**TASK ITEM:** In the records below, the lines from the one containing "Genes: TD01GL001870" through the last are to be reproduced exactly and alone.

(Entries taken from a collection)
anhydromuropeptides recycling II in an organism that the file does not name
Subsystem of Halo_GEM_v1 (Halo-GEM), a genome-scale metabolic model of an organism that the file does not name. It holds 3 reactions and 3 genes.

1. N-acetyl-beta-muramate 6-phosphate phosphatase, EC 3.1.3.105
   N-acetyl-D-muramate 6-phosphate + H2O => N-Acetylmuramate + phosphate  (cytosol)
   Genes: TD01GL001870

2. N-acetyl-D-muramate 1-kinase, EC 2.7.1.221
   ATP + N-Acetylmuramate => ADP + N-acetyl-alpha-D-muramate 1-phosphate + H+  (cytosol)
   Genes: TD01GL002917

3. N-acetyl-alpha-D-muramate 1-phosphate uridylyltransferase, EC 2.7.7.99
   N-acetyl-alpha-D-muramate 1-phosphate + H+ + UDP => phosphate + UDP-N-acetyl-alpha-D-muramate  (cytosol)
   Genes: TD01GL002918

Genes: TD01GL002918, TD01GL002917, TD01GL001870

**ANSWER BOX:**
   Genes: TD01GL001870

2. N-acetyl-D-muramate 1-kinase, EC 2.7.1.221
   ATP + N-Acetylmuramate => ADP + N-acetyl-alpha-D-muramate 1-phosphate + H+  (cytosol)
   Genes: TD01GL002917

3. N-acetyl-alpha-D-muramate 1-phosphate uridylyltransferase, EC 2.7.7.99
   N-acetyl-alpha-D-muramate 1-phosphate + H+ + UDP => phosphate + UDP-N-acetyl-alpha-D-muramate  (cytosol)
   Genes: TD01GL002918

Genes: TD01GL002918, TD01GL002917, TD01GL001870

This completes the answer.